It's not Perl, but you can find open files using the utilities

Handle - from Sysinternals.com
Or 
Oh - from the Windows resource kits
 

-----Original Message-----
From: Dave Roth [mailto:[EMAIL PROTECTED] 
Sent: Thursday, February 05, 2004 12:34 AM
To: Thomas Berk; Perl-Win32-Admin-Request (E-mail)
Subject: RE: Closing open file sessions on a server

Both of the attached scripts are from my second book, "Win32 Perl
Programming: Administrators Handbook"
(http://www.roth.net/books/handbook/).

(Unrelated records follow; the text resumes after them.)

Mitophagy - animal - Myotis davidii (David's myotis)
KEGG pathway myd04137
Organism: Myotis davidii (David's myotis) (Eukaryotes > Animals > Mammals > Chiroptera)
Class: Cellular Processes > Transport and catabolism

[Interactions and regulation (reference wiring, genes placed by orthology)]
* AMFR activates the complex of UBA52 group (UBA52, RPS27A, UBB, UBC, 102771027 [RP-L40e], 102771342 [RP-L40e]) + MFN1 group (MFN1, MFN2, RHOT1, RHOT2, FKBP8, TOMM70) by ubiquitination.
* SMURF1/SMURF2 activates the complex of UBA52 group + MFN1 group by ubiquitination.
* TRAF2 activates the complex of UBA52 group + MFN1 group by ubiquitination.
* MARCHF5 activates the complex of UBA52 group + MFN1 group by ubiquitination.
* AMBRA1 activates PINK1 and HUWE1.
* PINK1 activates BCL2L1 by phosphorylation.
* BCL2L1 inhibits PGAM5.
* PGAM5 inhibits FUNDC1 by dephosphorylation.
* FUNDC1 binds GABARAPL1 group (GABARAPL1, GABARAPL2, GABARAP, MAP1LC3A, MAP1LC3B).
* HUWE1 activates the complex of UBA52 group + MFN1 group by ubiquitination.
* The complex of PINK1 + TOMM40/TOMM40L + TOMM70 + TOMM20L/TOMM20 + TOMM7 activates SIAH1/102771558 [SIAH1], ARIH1 and BECN1 group (BECN1, 102756370 [BECN], 102767074 [BECN], 102771698 [BECN]).
* The complex of PINK1 + TOMM40/TOMM40L + TOMM70 + TOMM20L/TOMM20 + TOMM7 activates PRKN by phosphorylation.
* ARIH1 activates the complex of UBA52 group + MFN1 group by ubiquitination.
* SIAH1/102771558 [SIAH1] activates the complex of UBA52 group + MFN1 group by ubiquitination.
* PRKN activates the complex of UBA52 group + MFN1 group by ubiquitination.
* PRKN inhibits MFN2.
* MFN2 binds OPA1.
* MUL1 activates the complex of UBA52 group + MFN1 group by ubiquitination.
* TBK1 activates SQSTM1, CALCOCO2 and OPTN by phosphorylation.
* CALCOCO2 binds GABARAPL1 group.
* SQSTM1 binds GABARAPL1 group.
* OPTN binds GABARAPL1 group.
* USP8 activates PRKN.
* USP15 inhibits MFN1 group.
* MFN1 group binds TAX1BP1, SQSTM1, CALCOCO2, OPTN and NBR1.
* TAX1BP1 binds GABARAPL1 group.
* NBR1 binds GABARAPL1 group.
* USP30 inhibits MFN1 group.
* CSNK2A1/CSNK2A2/CSNK2B inhibits FUNDC1 by phosphorylation.
* SRC inhibits FUNDC1 by phosphorylation.
* ULK1 activates FUNDC1, BNIP3 and BNIP3L by phosphorylation.
* BNIP3L binds GABARAPL1 group.
* BNIP3 binds GABARAPL1 group.
* HRAS group (HRAS, KRAS, NRAS, MRAS, RRAS, RRAS2) indirectly activates HIF1A.
* HIF1A induces expression of BNIP3 and BNIP3L.
* EIF2S1 activates ATF4.
* ATF4 induces expression of PRKN.
* MAPK8/MAPK9/102775351 [JNK] activates JUN/JUNB by phosphorylation.
* E2F1 induces expression of BNIP3.
* RELA represses expression of BNIP3.
* BCL2L13/102758494 [BCL2L13] binds GABARAPL1 group.
* FKBP8 binds GABARAPL1 group.
* MUL1 binds GABARAPL1 group.
* SAMM50 binds GABARAPL1 group.
* PHB2 binds GABARAPL1 group.
* NLRX1 binds GABARAPL1 group.
* MTX3/MTX1/MTX2 binds GABARAPL1 group.
* FOXO3 activates CITED2.
* CITED2 represses expression of BNIP3L.
* SP1/102753263 [SP1] induces expression of BNIP3L.
* TP53 induces expression of BNIP3L.
* RABGEF1 activates RAB5A group (RAB5A, RAB5B, RAB5C, 102773543 [RAB5C]).
* The complex of MON1B/MON1A + CCZ1 activates RAB7A/RAB7B.
* PRKN indirectly activates MITF, TFEB and TFE3.
* FIS1 activates TBC1D15/TBC1D17.
* TBC1D15/TBC1D17 activates RAB7A/RAB7B.

[Genes]
* HRAS (102762537): HRas proto-oncogene, GTPase [K02833]
* 102771027: ubiquitin-like [K02927]
* 102771342: polyubiquitin-D-like [K02927]
* UBA52 (102773513): ubiquitin A-52 residue ribosomal protein fusion product 1 [K02927]
* RPS27A (102771802): ribosomal protein S27a [K02977]
* CSNK2A1 (102758153): casein kinase 2 alpha 1 [K03097; EC 2.7.11.1]
* CSNK2A2 (102770316): casein kinase 2 alpha 2 [K03097; EC 2.7.11.1]
* CSNK2B (102761716): casein kinase 2 beta [K03115]
* TRAF2 (102772361): TNF receptor associated factor 2 [K03173; EC 2.3.2.27]
* EIF2S1 (102767480): eukaryotic translation initiation factor 2 subunit alpha [K03237]
* ATF4 (102763654): activating transcription factor 4 [K04374]
* MAPK8 (102764416): mitogen-activated protein kinase 8 [K04440; EC 2.7.11.24]
* MAPK9 (102772062): mitogen-activated protein kinase 9 [K04440; EC 2.7.11.24]
* 102775351: mitogen-activated protein kinase 10 [K04440; EC 2.7.11.24]
* JUN (102752693): Jun proto-oncogene, AP-1 transcription factor subunit [K04448]
* JUNB (107183844): JunB proto-oncogene, AP-1 transcription factor subunit [K04448]
* TP53 (102759012): tumor protein p53 [K04451]
* SIAH1 (102767682): siah E3 ubiquitin protein ligase 1 [K04506; EC 2.3.2.27]
* 102771558: E3 ubiquitin-protein ligase SIAH1 [K04506; EC 2.3.2.27]
* PRKN (102757960): parkin RBR E3 ubiquitin protein ligase [K04556; EC 2.3.2.31]
* BCL2L1 (102753986): BCL2 like 1 [K04570]
* SMURF1 (102766257): SMAD specific E3 ubiquitin protein ligase 1 [K04678; EC 2.3.2.26]
* SMURF2 (102770155): SMAD specific E3 ubiquitin protein ligase 2 [K04678; EC 2.3.2.26]
* SP1 (102752526): Sp1 transcription factor [K04684]
* 102753263: transcription factor Sp1-like [K04684]
* RELA (102770704): RELA proto-oncogene, NF-kB subunit [K04735]
* TBK1 (102769631): TANK binding kinase 1 [K05410; EC 2.7.11.10]
* PINK1 (102757961): PTEN induced putative kinase 1 [K05688; EC 2.7.11.1]
* SRC (102769511): SRC proto-oncogene, non-receptor tyrosine kinase [K05704; EC 2.7.10.2]
* MFN2 (102763805): mitofusin 2 [K06030; EC 3.6.5.-]
* SAMM50 (102773692): SAMM50 sorting and assembly machinery component [K07277]
* KRAS (102762284): KRAS proto-oncogene, GTPase [K07827]
* NRAS (102761492): neuroblastoma RAS viral oncogene homolog [K07828]
* RRAS (102770869): related RAS viral (r-ras) oncogene homolog [K07829]
* RRAS2 (102765159): related RAS viral (r-ras) oncogene homolog 2 [K07830]
* MRAS (102757500): muscle RAS oncogene homolog [K07831]
* RHOT1 (102758832): mitochondrial Rho GTPase 1 [K07870; EC 3.6.5.-]
* RHOT2 (102764839): mitochondrial Rho GTPase 2 [K07871; EC 3.6.5.-]
* RAB5A (102755118): RAB5A, member RAS oncogene family [K07887]
* RAB5B (102757494): RAB5B, member RAS oncogene family [K07888]
* RAB5C (102758064): RAB5C, member RAS oncogene family [K07889]
* 102773543: ras-related protein Rab-5C [K07889]
* RAB7A (102768624): RAB7A, member RAS oncogene family [K07897; EC 3.6.5.2]
* RAB7B (102754016): RAB7B, member RAS oncogene family [K07898]
* HIF1A (102751343): hypoxia inducible factor 1 alpha subunit [K08268]
* 102756370: beclin-2-like [K08334]
* BECN1 (102757009): beclin 1 [K08334]
* 102767074: beclin-2-like [K08334]
* 102771698: beclin-2-like [K08334]
* GABARAPL1 (102755892): GABA type A receptor associated protein like 1 [K08341]
* GABARAPL2 (102768297): GABA type A receptor associated protein like 2 [K08341]
* GABARAP (102775333): GABA type A receptor-associated protein [K08341]
* UBC (102753324): ubiquitin B/C [K08770]
* UBB (102764816): ubiquitin B [K08770]
* TFE3 (102767749): transcription factor binding to IGHM enhancer 3 [K09105]
* FOXO3 (102751393): forkhead box O3 [K09408]
* MITF (102774418): melanogenesis associated transcription factor [K09455]
* FKBP8 (102773799): FK506 binding protein 8 [K09574; EC 5.2.1.8]
* MAP1LC3A (102758467): microtubule associated protein 1 light chain 3 alpha [K10435]
* MAP1LC3B (102764249): microtubule associated protein 1 light chain 3 beta [K10435]
* HUWE1 (102754672): HECT, UBA and WWE domain containing 1, E3 ubiquitin protein ligase [K10592; EC 2.3.2.26]
* AMFR (102768348): autocrine motility factor receptor [K10636; EC 2.3.2.36]
* MARCHF5 (102765742): membrane associated ring-CH-type finger 5 [K10660; EC 2.3.2.27]
* TOMM40 (102760722): translocase of outer mitochondrial membrane 40 [K11518]
* TOMM40L (102771729): translocase of outer mitochondrial membrane 40 like [K11518]
* USP8 (102756631): ubiquitin specific peptidase 8 [K11839; EC 3.4.19.12]
* USP30 (102760921): ubiquitin specific peptidase 30 [K11851; EC 3.4.19.12]
* ARIH1 (102772238): ariadne RBR E3 ubiquitin protein ligase 1 [K11968; EC 2.3.2.31]
* NLRX1 (102763662): NLR family member X1 [K12653]
* VCP (102770935): valosin containing protein [K13525]
* SQSTM1 (102770732): sequestosome 1 [K14381]
* BNIP3 (102764592): BCL2 interacting protein 3 [K15464]
* BNIP3L (102756031): BCL2 interacting protein 3 like [K15465]
* BCL2L13 (102753066): Bcl-2-like protein 13 [K15485]
* 102758494: Bcl-2-like protein 13 [K15485]
* TFEB (102754870): transcription factor EB [K15590]
* PGAM5 (102770299): serine/threonine-protein phosphatase PGAM5 [K15637; EC 3.1.3.16]
* MUL1 (102765284): mitochondrial E3 ubiquitin protein ligase 1 [K15688; EC 2.3.2.27]
* OPA1 (102751796): optic atrophy protein 1 [K17079; EC 3.6.5.5]
* PHB2 (102755718): prohibitin 2 [K17081]
* E2F1 (102759026): E2F transcription factor 1 [K17454]
* TOMM70 (102773765): translocase of outer mitochondrial membrane 70 [K17768]
* TOMM20L (102752190): translocase of outer mitochondrial membrane 20 like [K17770]
* TOMM20 (102770766): translocase of outer mitochondrial membrane 20 [K17770]
* TOMM7 (102760041): translocase of outer mitochondrial membrane 7 [K17771]
* MTX3 (102752333): metaxin [K17776]
* MTX1 (102758882): metaxin [K17776]
* MTX2 (102759748): metaxin [K17776]
* ATG9B (102764653): autophagy related 9B [K17907]
* ATG9A (102765120): autophagy related 9A [K17907]
* FIS1 (102770221): mitochondrial fission 1 protein [K17969]
* AMBRA1 (102768382): autophagy and beclin 1 regulator 1 [K17985]
* FUNDC1 (102765070): FUN14 domain containing 1 [K17986]
* NBR1 (102766206): NBR1, autophagy cargo receptor [K17987]
* TBC1D17 (102768251): TBC1 domain family member 17 [K19945]
* OPTN (102751578): optineurin [K19946]
* RABGEF1 (102772991): RAB guanine nucleotide exchange factor 1 [K20131]
* TBC1D15 (102759743): TBC1 domain family member 15 [K20168]
* MON1B (102767816): MON1 homolog B, secretory trafficking associated [K20195]
* MON1A (102771087): MON1 homolog A, secretory trafficking associated [K20195]
* USP15 (102753231): ubiquitin specific peptidase 15 [K21343; EC 3.4.19.12]
* TAX1BP1 (102770081): Tax1 binding protein 1 [K21347]
* CALCOCO2 (102756337): calcium binding and coiled-coil domain 2 [K21348]
* MFN1 (102758201): mitofusin 1 [K21356; EC 3.6.5.-]
* ULK1 (102767979): unc-51 like autophagy activating kinase 1 [K21357; EC 2.7.11.1]
* CITED2 (102758155): Cbp/p300-interacting transactivator 2 [K21361]
* CCZ1 (102757814): CCZ1 homolog, vacuolar protein trafficking and biogenesis associated [K27045]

The first one, openfiles.pl, will
display all files that have been opened *remotely*. Unfortunately there
is no easy way to discover all open file handles locally (nor would you
want to since there would literally be hundreds).
The other script (closefile.pl) will force closed a given file that has
been opened remotely.
For both files, pass in "-h" for help.

dave

-----Original Message-----
From: [EMAIL PROTECTED]
[mailto:[EMAIL PROTECTED] On Behalf Of
Thomas Berk
Sent: Wednesday, February 04, 2004 10:29 AM
To: 'Perl-Win32-Admin-Request (E-mail)'
Subject: Closing open file sessions on a server

Does anybody have an example of how to identify and close open file
locks.
I have an application that's locking a db file on a Windows 2000 server.
Users are inadvertently leaving themselves logged in over night
preventing the file from being backed up.

I realize that there are risks in clearing these sessions from the
server side, but I think the risk of missed backups at least warrants
some testing (on something other than the live application db).

I've thought of using "net file" and parsing the output to produce "net
file" commands to close the sessions.  Does anybody have a better idea?